Mu par la double volonté de favoriser l’audace artistique et les grands projets populaires portés par un modèle économique viable, vous créez simultanément une direction scientifique et une direction des publics. Le succès du Grand Palais tient précisément à cet équilibre entre les expositions qui permettent au public de découvrir les univers foisonnants, vertigineux et profondément originaux d’artistes comme Helmut Newton, Bill Viola, ou Mapplethorpe, et les rétrospectives, comme celle consacrée au grand roman américain d’Edward Hopper, ou plus récemment à Félix Vallotton ou George Braque, qui attirent un large public. Je pense aussi aux Monumenta de Boltanksi, Anish Kapoor, Buren et bientôt Ilya et Emilia Kabakov, un des prochains grands rendez-vous du public et de l’art contemporain.

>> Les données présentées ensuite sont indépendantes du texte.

RPN1 (Saccharomyces cerevisiae): relations recorded in curated interaction databases

RPN1 interacts with ADH1 (IntAct/BioGRID) [PMID 16284124, 18757749]; ARF1 (BioGRID) [PMID 18757749]; ARG1 (BioGRID) [PMID 18757749]; ATG12 (IntAct/BioGRID) [PMID 11805837]; BAT1 (BioGRID) [PMID 18757749]; CCT3 (IntAct/BioGRID) [PMID 18757749, 19536198]; CCT4 (IntAct) [PMID 16429126, 19536198]; CCT5 (IntAct) [PMID 19536198]; CCT6 (IntAct/BioGRID) [PMID 16429126, 18757749]; CCT7 (BioGRID) [PMID 18757749]; CCT8 (BioGRID) [PMID 18757749]; CDC6 (IntAct) [PMID 16429126]; CDC7 (IntAct) [PMID 19013276]; CHC1 (IntAct) [PMID 16429126]; CMD1 (IntAct) [PMID 16429126]; COG4 (IntAct) [PMID 16429126]; CPA1 (BioGRID) [PMID 18757749]; CPA2 (BioGRID) [PMID 18757749]; CYC1 (IntAct) [PMID 16284124]; DDI1 (BioGRID) [PMID 15964793, 21627799, 22318722, 22815701]; DNM1 (IntAct) [PMID 16429126]; DPM1 (BioGRID) [PMID 18757749]; ENO1 (IntAct/BioGRID) [PMID 16284124, 18757749]; ENO2 (IntAct/BioGRID) [PMID 16284124, 18757749]; ESS1 (IntAct/BioGRID) [PMID 11805837].
RPN1 interacts with FAS1 (BioGRID) [PMID 18757749]; FPR1 (IntAct) [PMID 16284124]; FTH1 (IntAct) [PMID 16429126]; GCN1 (IntAct/BioGRID) [PMID 16429126, 18757749]; GPD1 (BioGRID) [PMID 18757749]; GSH1 (IntAct) [PMID 16429126]; HMG1 (IntAct) [PMID 16429126]; IDH2 (IntAct) [PMID 16429126]; IDI1 (BioGRID) [PMID 18757749]; IMD3 (BioGRID) [PMID 18757749]; IMP4 (IntAct) [PMID 16429126]; LEU1 (IntAct/BioGRID) [PMID 16284124, 18757749]; MDN1 (IntAct) [PMID 16429126]; MRI1 (BioGRID) [PMID 18757749]; MSH3 (IntAct) [PMID 16429126]; NAB2 (BioGRID) [PMID 19840948]; NDE1 (BioGRID) [PMID 18757749]; NOB1 (IntAct/BioGRID) [PMID 16554755]; NPR1 (IntAct/BioGRID) [PMID 16429126, 18757749]; NSL1 (BioGRID) [PMID 14565975]; OLA1 (IntAct/BioGRID) [PMID 16284124, 16429126, 16554755, 18757749]; PAB1 (IntAct) [PMID 16284124]; PGK1 (IntAct/BioGRID) [PMID 16284124, 18757749]; PGM1 (BioGRID) [PMID 18757749]; PHB2 (IntAct) [PMID 16429126].
RPN1 interacts with PIM1 (IntAct) [PMID 16429126]; RAD50 (IntAct) [PMID 16429126]; RAD51 (IntAct) [PMID 16429126]; RNR1 (IntAct/BioGRID) [PMID 16429126, 18757749]; RNR2 (BioGRID) [PMID 18757749]; RNR4 (BioGRID) [PMID 18757749]; RPF2 (BioGRID) [PMID 28115637]; RPL10 (BioGRID) [PMID 18757749]; RPL13A (IntAct) [PMID 16284124]; RPL18A (BioGRID) [PMID 18757749]; RPL23A (IntAct/BioGRID) [PMID 16429126, 18757749]; RPL3 (IntAct) [PMID 16429126]; RPL30 (BioGRID) [PMID 18757749]; RPL5 (IntAct/BioGRID) [PMID 16284124, 18757749]; RPL7A (BioGRID) [PMID 18757749]; RPN2 (IntAct/BioGRID) [PMID 9584156, 9741626, 10873636, 14759368, 16284124, 16429126 and 7 more]; RPS12 (BioGRID) [PMID 18757749]; RPS13 (BioGRID) [PMID 18757749]; RPS15 (BioGRID) [PMID 18757749]; RPS17B (BioGRID) [PMID 18757749]; RPS2 (IntAct/BioGRID) [PMID 16284124, 18757749]; RPS20 (BioGRID) [PMID 18757749]; RPS27A (IntAct) [PMID 16284124]; RPS3 (IntAct/BioGRID) [PMID 16429126, 18757749]; RPS5 (BioGRID) [PMID 18757749].
RPN1 interacts with RTN1 (BioGRID) [PMID 18757749]; SEM1 (IntAct/BioGRID) [PMID 15117943, 15610744, 16284124, 16554755, 19289793, 19446323]; SGF29 (BioGRID) [PMID 24307402]; SOD1 (BioGRID) [PMID 18757749]; SSA1 (IntAct/BioGRID) [PMID 16284124, 19536198, 22940862]; SSA2 (IntAct/BioGRID) [PMID 16284124, 16429126, 19536198, 22940862]; TAL1 (IntAct/BioGRID) [PMID 16284124, 18757749]; TCP1 (IntAct/BioGRID) [PMID 18757749, 19536198]; TIF1 (IntAct/BioGRID) [PMID 16284124, 18757749]; TOM1 (IntAct/BioGRID) [PMID 16429126, 27552055]; TPS2 (BioGRID) [PMID 18757749]; TRP2 (IntAct/BioGRID) [PMID 16429126, 18757749]; TRP3 (IntAct/BioGRID) [PMID 16429126, 18757749]; UBA1 (BioGRID) [PMID 18757749]; UGP1 (BioGRID) [PMID 18757749]; URB1 (BioGRID) [PMID 15226434].
RPN1 is in a complex with RPN2 (IntAct) [PMID 14681455, 26643069]; SEM1 (IntAct) [PMID 14681455, 26643069].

Ayant à coeur d’allier excellence de la programmation et accès de tous à la culture, vous avez fait du Grand Palais et de la RMN, un des vecteurs privilégiés d’une politique culturelle qui fait la force et la fierté de la France. J'en veux pour exemples votre travail avec les associations du champ social qui vous permet d’accueillir les publics empêchés ou éloignés de la culture mais aussi cette remarquable initiative en milieu pénitentiaire qui a fait des détenus de Réau les commissaires d’une exposition d’oeuvres originales dans les murs de la prison ou votre mobilisation autour du grand projet d’éducation artistique et culturelle. Avec
le projet de rénovation qui ouvre grand les portes du Grand Palais au public, vous portez un véritable projet culturel de service public qui favorise la rencontre de chacun avec l'art sous ses formes les plus exigeantes comme les plus populaires.
Cher Jean-Paul Cluzel, c’est pour l'exemplarité d'une carrière hors pair menée avec un mélange d’anxiété et de bonhommie servi par un sens de l'humour désarmant, pour la constance et la force de vos engagements en faveur de la culture et de la justice, que la République distingue aujourd'hui un de ses plus grands et fidèles serviteurs. A travers elle, ce sont tous les acteurs de la culture, dont beaucoup sont parmi nous ce soir, qui vous rendent hommage. Tous ceux que vous avez conquis par votre charisme, votre précieuse ironie et votre légèreté de ton salutaire, votre formidable rigueur professionnelle, votre sens de l'intérêt général, vos généreux conseils. De chacun et, je me permets de le dire, de moi-même, vous vous êtes durablement attaché l’admiration et l’amitié.
Vous incarnez avec une élégance parfaite ce qui pourrait aujourd’hui être la définition de l’honnête homme du 21ème siècle. Cultivé et précis, éclectique, à l’intériorité profonde et impliqué dans la vie citoyenne autant que professionnelle, cosmopolite et éminemment français, sans que jamais chez vous l’intelligence ne nie la sensualité.
Cher Jean-Paul Cluzel, au nom du Président de la République et en vertu des pouvoirs qui nous sont conférés, nous vous faisons Commandeur de la Légion d‘Honneur.